Records from a collection

----

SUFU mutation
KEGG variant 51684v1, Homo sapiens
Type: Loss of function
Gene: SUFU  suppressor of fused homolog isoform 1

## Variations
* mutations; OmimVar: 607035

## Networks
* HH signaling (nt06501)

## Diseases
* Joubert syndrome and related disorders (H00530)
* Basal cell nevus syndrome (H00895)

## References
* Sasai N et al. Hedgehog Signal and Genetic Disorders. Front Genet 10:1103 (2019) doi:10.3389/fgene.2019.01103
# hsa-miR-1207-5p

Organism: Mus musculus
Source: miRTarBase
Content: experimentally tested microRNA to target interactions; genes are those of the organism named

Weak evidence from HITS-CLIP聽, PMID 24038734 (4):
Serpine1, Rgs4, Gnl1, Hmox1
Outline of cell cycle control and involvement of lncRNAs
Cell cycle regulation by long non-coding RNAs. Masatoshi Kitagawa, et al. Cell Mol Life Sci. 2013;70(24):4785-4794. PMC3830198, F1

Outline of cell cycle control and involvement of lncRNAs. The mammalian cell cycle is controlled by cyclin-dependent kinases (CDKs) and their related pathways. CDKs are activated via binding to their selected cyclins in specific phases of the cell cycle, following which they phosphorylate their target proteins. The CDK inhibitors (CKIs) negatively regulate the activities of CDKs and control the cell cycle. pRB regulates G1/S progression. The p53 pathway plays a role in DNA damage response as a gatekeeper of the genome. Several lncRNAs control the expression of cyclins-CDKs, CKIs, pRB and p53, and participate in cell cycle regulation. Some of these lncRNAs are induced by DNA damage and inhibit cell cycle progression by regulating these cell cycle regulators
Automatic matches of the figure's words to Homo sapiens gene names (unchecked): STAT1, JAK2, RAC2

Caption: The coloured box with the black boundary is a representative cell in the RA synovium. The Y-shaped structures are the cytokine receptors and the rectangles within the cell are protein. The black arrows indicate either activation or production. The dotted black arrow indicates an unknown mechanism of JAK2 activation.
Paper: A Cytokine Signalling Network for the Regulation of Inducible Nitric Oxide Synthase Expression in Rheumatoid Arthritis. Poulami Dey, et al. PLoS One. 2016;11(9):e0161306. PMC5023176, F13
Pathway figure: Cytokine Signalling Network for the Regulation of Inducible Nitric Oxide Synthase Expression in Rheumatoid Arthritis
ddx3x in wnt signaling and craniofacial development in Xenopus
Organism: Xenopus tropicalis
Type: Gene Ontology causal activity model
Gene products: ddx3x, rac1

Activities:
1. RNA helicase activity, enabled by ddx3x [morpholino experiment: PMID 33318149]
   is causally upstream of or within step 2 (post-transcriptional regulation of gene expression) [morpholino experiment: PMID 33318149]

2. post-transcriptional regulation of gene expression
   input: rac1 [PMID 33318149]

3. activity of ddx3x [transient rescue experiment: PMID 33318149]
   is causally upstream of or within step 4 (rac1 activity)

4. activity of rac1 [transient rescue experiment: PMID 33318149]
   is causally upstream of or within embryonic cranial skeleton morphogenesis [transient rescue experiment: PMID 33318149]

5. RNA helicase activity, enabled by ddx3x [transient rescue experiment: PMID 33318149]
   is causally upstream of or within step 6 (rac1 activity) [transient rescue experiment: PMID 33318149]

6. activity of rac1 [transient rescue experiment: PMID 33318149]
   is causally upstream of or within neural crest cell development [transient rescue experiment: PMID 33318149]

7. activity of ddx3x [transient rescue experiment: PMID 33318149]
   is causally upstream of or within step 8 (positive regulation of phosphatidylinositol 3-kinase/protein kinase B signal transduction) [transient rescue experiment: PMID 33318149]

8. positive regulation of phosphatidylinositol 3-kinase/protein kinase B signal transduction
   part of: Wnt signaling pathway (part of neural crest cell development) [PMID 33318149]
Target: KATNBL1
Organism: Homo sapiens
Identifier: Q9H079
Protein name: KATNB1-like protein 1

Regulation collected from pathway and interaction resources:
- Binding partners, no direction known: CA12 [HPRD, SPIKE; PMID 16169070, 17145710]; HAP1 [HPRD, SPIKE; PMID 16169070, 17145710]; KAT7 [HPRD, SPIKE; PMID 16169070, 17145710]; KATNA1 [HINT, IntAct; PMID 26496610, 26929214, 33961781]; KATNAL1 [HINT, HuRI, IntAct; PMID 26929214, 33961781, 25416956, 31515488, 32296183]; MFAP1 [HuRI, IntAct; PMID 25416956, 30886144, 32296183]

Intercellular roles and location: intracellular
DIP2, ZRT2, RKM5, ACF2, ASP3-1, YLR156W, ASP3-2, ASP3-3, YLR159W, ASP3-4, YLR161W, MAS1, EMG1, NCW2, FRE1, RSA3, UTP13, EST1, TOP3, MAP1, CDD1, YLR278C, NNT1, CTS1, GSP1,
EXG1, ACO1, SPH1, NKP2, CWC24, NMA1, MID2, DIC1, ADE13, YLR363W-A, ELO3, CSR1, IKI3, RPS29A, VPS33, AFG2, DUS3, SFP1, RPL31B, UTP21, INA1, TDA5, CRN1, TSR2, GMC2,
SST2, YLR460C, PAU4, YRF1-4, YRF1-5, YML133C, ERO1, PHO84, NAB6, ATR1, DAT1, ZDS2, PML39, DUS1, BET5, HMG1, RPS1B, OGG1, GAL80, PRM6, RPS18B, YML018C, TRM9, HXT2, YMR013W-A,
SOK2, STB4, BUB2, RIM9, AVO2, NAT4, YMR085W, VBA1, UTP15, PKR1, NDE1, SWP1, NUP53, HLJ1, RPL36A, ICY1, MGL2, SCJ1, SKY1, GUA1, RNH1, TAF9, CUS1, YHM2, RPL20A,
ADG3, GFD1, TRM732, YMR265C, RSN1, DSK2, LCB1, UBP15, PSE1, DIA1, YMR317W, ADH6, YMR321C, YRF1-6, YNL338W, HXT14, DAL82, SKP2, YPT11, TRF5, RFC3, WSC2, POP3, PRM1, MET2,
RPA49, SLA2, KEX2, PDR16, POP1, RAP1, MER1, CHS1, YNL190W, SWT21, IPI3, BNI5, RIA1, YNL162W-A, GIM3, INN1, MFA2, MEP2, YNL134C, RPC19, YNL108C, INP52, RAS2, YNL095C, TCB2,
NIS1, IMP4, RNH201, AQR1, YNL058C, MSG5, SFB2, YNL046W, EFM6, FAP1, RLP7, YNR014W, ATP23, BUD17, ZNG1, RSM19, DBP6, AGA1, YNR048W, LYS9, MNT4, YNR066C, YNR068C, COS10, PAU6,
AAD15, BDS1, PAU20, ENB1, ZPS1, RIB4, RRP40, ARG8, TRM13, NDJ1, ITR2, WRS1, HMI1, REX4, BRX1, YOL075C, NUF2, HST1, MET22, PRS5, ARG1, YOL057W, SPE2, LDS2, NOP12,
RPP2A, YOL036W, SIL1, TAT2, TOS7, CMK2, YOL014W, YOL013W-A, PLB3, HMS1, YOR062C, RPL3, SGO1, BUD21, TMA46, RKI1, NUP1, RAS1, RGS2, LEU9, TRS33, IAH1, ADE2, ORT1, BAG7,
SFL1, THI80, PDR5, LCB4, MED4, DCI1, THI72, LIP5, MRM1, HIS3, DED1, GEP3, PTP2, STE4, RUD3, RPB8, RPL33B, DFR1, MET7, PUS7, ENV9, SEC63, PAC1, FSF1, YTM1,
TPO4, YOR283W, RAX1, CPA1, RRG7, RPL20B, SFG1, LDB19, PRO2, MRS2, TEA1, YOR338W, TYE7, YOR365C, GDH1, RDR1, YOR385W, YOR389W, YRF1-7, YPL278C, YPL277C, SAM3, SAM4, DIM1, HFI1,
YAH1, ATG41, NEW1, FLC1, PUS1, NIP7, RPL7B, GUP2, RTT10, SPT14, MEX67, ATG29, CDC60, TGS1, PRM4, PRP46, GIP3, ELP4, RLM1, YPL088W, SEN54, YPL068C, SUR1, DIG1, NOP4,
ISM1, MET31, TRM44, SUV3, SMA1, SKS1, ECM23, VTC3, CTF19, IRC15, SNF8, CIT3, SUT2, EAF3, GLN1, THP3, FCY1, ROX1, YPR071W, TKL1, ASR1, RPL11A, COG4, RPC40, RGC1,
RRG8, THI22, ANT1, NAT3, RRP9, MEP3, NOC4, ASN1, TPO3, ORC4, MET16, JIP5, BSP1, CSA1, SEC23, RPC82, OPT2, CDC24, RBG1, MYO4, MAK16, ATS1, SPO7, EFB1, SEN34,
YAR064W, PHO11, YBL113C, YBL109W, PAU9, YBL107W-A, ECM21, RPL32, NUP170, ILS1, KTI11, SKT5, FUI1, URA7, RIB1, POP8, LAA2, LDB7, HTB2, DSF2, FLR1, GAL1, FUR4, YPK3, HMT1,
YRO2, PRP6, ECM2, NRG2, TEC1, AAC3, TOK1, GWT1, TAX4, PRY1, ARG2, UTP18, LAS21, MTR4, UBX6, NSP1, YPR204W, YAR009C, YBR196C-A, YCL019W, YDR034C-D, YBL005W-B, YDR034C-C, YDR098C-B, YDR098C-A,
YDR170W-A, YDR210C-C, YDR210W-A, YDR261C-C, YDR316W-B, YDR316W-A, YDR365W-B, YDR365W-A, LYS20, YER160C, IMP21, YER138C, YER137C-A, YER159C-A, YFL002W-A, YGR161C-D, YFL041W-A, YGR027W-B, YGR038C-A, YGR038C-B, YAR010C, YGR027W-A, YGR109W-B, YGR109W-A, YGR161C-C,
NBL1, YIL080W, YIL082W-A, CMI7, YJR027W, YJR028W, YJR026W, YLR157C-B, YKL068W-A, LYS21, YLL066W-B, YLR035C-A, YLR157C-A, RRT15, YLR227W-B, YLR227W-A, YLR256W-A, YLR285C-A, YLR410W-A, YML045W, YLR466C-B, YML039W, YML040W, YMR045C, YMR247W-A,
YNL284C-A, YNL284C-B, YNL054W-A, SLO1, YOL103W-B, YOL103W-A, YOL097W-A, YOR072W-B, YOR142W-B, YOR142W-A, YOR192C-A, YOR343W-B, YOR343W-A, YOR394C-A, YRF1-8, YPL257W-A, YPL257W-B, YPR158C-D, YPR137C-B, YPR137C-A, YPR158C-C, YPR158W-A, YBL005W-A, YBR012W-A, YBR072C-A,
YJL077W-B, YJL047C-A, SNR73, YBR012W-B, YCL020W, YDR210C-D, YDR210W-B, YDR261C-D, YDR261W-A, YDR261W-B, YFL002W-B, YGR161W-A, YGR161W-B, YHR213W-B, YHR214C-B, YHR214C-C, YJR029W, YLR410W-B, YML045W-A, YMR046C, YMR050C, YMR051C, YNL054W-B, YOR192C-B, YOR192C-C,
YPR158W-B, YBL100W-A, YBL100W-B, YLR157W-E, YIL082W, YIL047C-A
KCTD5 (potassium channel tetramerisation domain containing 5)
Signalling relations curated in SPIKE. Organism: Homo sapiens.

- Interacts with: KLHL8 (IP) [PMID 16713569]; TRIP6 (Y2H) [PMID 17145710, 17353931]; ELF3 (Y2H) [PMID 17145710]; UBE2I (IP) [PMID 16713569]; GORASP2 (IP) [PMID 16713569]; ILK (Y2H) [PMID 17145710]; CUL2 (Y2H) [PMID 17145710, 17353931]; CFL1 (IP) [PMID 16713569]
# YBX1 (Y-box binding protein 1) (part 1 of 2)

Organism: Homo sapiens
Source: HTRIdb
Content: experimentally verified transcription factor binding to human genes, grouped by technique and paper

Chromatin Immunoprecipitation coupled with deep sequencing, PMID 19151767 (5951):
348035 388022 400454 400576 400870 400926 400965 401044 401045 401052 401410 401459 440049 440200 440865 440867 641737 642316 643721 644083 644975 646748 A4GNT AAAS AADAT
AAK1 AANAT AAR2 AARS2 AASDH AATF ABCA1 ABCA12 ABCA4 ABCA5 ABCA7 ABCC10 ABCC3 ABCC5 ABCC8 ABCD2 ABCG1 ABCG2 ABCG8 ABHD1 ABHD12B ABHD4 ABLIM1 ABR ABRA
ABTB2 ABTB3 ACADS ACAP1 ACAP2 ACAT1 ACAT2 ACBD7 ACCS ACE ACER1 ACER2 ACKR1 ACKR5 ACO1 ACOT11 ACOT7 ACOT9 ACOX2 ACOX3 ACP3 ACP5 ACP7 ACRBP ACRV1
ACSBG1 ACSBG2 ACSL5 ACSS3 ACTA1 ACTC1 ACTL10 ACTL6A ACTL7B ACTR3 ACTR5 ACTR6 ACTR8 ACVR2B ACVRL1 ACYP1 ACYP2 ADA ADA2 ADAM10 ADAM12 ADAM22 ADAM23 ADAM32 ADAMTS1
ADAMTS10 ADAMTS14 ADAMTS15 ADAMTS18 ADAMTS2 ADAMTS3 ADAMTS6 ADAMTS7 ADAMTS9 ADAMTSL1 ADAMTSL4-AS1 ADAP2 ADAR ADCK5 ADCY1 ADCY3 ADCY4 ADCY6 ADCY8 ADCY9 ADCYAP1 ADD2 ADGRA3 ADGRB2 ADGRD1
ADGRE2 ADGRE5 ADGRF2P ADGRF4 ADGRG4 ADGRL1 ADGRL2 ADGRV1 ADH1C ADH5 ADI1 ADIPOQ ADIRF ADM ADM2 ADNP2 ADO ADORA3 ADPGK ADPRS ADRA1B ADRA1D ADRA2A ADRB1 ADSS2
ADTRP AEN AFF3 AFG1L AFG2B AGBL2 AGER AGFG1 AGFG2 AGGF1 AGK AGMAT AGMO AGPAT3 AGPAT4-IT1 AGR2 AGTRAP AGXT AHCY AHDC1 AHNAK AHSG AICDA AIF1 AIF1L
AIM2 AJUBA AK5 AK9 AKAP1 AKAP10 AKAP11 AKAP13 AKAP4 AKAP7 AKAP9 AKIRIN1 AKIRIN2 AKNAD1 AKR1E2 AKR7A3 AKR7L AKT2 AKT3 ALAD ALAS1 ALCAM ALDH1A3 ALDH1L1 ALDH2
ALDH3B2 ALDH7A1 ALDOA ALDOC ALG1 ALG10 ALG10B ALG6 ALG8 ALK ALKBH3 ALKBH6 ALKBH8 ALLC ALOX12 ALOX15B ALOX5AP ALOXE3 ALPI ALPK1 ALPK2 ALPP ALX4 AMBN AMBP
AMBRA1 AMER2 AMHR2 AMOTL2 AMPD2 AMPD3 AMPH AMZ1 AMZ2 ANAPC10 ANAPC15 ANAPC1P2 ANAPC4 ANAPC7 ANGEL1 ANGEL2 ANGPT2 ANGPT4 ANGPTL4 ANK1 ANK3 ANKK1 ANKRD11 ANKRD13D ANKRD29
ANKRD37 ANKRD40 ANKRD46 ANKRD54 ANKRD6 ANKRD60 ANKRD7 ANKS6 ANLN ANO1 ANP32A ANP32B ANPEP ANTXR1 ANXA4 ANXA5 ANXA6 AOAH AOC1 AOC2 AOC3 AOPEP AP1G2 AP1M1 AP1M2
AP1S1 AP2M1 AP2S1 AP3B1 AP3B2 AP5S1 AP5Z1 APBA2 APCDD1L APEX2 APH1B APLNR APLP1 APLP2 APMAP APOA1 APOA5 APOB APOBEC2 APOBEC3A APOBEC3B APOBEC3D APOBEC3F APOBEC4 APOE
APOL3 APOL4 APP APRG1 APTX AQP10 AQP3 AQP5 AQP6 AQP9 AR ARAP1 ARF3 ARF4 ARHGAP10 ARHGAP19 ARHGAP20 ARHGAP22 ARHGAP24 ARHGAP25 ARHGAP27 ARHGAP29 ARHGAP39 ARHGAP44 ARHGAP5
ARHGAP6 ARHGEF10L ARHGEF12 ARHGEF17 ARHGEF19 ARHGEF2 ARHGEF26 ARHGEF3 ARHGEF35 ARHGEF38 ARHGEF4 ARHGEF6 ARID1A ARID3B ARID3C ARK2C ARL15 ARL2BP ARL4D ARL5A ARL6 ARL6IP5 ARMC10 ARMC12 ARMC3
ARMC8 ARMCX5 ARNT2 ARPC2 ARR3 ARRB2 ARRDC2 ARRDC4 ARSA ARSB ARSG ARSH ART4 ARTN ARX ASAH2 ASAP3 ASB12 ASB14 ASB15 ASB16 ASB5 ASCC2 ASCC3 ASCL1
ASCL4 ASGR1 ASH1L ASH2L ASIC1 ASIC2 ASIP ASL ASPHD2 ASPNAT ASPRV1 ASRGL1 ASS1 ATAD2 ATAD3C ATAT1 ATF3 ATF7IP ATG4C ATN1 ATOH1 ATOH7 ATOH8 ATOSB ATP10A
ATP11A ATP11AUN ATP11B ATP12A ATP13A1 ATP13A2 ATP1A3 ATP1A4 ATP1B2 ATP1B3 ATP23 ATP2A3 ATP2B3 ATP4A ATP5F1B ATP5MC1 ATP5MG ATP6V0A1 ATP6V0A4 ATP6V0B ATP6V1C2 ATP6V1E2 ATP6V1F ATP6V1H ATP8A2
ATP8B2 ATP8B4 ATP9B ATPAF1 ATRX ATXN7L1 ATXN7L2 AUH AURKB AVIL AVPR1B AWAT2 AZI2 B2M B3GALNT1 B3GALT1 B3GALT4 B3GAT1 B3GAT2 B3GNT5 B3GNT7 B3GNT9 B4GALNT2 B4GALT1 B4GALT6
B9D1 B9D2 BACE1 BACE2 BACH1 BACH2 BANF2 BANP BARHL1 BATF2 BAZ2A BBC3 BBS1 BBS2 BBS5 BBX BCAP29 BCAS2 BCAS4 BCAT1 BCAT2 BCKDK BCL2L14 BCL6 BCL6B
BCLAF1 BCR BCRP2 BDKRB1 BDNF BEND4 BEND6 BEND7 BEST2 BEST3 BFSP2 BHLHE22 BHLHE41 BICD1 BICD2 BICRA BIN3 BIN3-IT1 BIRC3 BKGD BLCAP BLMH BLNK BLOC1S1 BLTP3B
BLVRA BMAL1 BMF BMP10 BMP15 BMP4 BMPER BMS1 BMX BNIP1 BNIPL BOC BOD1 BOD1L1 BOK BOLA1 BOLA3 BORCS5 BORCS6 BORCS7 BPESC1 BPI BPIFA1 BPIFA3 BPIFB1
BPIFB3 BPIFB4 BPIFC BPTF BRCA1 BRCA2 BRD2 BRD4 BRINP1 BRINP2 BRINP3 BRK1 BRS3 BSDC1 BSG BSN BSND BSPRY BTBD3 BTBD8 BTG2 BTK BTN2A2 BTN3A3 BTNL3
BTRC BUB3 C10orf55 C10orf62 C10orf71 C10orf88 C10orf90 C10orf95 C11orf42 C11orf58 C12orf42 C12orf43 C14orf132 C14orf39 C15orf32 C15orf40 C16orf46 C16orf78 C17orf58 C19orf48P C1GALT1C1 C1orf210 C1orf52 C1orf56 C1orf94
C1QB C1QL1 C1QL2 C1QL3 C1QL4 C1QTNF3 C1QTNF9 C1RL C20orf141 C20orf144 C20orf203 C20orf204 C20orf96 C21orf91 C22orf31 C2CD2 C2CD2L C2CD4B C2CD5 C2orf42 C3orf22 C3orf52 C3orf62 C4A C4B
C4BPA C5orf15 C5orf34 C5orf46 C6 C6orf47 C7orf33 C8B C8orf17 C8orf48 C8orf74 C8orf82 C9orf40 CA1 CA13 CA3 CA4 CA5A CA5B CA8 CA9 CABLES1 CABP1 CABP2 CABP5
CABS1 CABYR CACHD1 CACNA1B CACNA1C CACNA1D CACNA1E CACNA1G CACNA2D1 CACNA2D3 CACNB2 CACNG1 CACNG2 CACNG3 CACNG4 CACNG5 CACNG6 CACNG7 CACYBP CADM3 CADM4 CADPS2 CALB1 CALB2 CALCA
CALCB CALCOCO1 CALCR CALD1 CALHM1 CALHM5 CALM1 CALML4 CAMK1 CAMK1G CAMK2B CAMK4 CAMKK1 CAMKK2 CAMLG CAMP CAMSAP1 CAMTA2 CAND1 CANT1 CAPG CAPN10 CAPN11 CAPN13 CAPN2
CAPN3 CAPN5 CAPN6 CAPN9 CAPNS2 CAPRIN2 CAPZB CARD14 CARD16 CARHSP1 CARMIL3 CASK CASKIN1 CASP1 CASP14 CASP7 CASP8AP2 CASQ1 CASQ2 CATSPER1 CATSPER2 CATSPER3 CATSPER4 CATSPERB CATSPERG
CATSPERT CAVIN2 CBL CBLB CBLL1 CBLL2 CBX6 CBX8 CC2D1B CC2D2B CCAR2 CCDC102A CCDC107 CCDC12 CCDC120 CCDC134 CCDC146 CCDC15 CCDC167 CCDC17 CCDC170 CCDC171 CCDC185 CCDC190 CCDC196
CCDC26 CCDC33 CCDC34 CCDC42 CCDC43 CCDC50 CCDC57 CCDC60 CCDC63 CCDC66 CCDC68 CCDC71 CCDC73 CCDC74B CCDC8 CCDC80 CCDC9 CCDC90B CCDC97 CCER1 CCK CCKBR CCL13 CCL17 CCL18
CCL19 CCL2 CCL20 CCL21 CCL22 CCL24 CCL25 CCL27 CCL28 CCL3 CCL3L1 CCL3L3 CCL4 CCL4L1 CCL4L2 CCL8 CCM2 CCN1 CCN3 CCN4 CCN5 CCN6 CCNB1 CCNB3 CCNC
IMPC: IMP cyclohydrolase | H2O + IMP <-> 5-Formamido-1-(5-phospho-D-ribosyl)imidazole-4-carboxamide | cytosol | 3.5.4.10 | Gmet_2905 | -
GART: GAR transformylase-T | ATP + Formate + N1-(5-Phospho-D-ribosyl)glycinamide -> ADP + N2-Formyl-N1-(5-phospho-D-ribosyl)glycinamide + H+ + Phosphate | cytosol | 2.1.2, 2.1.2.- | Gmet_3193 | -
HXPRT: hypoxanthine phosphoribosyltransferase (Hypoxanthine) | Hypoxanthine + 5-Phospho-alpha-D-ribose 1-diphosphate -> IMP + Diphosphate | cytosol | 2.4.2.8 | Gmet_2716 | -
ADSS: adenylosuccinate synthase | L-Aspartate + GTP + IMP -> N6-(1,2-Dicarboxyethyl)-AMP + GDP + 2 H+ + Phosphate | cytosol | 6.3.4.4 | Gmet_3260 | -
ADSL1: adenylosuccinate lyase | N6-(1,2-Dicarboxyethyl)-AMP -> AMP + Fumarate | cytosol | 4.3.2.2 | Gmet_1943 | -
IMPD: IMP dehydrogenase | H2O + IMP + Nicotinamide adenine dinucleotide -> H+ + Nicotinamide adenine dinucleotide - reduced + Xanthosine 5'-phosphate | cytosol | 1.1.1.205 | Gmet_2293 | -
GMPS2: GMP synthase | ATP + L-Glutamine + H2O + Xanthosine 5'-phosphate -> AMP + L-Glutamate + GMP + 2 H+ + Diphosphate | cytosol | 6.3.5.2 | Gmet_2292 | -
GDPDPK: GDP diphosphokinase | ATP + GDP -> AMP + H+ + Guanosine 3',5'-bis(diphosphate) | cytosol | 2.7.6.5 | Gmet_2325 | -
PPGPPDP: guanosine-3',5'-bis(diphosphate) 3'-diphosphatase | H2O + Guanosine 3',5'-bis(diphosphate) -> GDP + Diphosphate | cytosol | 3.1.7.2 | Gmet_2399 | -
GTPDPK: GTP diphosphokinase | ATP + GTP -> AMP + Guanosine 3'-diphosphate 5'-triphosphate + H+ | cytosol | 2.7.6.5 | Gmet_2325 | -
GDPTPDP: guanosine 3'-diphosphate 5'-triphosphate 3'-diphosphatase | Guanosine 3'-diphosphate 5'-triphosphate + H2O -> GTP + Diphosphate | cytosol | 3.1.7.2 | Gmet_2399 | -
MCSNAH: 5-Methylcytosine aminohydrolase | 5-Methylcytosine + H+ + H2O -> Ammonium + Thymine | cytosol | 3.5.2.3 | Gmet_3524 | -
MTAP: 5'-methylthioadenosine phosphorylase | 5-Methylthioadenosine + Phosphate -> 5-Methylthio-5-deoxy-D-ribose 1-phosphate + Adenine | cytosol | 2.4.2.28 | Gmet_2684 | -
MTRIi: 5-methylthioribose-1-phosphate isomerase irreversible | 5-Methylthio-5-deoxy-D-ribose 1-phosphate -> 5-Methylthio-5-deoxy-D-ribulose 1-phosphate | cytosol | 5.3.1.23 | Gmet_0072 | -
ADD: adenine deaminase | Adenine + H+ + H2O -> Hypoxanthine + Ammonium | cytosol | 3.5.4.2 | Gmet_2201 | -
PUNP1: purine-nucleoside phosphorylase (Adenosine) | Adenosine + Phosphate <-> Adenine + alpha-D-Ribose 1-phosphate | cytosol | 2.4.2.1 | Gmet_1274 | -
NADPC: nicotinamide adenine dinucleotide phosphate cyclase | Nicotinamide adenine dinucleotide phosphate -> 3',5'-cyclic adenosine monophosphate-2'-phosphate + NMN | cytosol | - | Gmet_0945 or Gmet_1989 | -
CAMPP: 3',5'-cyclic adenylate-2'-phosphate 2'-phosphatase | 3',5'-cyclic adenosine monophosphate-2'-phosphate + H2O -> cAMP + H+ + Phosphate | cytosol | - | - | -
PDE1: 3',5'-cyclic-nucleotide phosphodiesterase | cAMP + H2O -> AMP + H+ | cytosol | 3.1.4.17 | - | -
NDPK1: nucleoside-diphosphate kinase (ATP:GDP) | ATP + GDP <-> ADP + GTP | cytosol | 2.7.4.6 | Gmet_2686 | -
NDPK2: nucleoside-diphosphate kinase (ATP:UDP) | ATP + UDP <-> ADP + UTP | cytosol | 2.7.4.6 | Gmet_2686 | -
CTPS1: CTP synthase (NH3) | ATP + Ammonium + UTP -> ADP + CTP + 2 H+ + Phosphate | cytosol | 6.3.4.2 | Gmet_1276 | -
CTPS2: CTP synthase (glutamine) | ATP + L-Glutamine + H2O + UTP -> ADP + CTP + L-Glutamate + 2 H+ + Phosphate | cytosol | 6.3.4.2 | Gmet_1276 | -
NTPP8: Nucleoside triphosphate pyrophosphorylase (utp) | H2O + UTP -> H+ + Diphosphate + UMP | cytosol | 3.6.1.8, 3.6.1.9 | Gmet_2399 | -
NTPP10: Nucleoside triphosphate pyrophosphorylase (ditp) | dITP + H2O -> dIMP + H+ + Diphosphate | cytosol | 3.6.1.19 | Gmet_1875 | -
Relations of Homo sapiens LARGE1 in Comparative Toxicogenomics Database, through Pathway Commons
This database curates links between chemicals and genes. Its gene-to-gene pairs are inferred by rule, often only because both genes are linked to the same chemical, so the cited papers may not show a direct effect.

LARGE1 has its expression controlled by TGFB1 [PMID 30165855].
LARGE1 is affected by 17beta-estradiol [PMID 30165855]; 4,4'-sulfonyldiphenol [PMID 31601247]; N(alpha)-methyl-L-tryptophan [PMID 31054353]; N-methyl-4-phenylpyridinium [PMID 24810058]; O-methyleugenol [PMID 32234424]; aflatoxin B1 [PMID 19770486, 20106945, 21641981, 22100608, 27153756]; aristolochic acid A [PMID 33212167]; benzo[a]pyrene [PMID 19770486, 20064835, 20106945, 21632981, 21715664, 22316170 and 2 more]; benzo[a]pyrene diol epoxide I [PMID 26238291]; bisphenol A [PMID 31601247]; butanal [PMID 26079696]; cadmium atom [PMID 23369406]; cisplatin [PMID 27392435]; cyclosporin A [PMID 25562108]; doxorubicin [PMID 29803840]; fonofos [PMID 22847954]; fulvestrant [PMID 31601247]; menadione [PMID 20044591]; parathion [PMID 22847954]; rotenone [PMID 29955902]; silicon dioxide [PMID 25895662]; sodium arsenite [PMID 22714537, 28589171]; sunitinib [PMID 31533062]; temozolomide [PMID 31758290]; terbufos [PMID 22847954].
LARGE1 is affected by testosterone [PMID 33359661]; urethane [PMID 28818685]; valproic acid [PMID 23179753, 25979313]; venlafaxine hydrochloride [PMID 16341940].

----

TRY IT
Lines containing the word "transcriptional" must be found in the data above and copied.

RESPONSE
   is causally upstream of or within step 2 (post-transcriptional regulation of gene expression) [morpholino experiment: PMID 33318149]
2. post-transcriptional regulation of gene expression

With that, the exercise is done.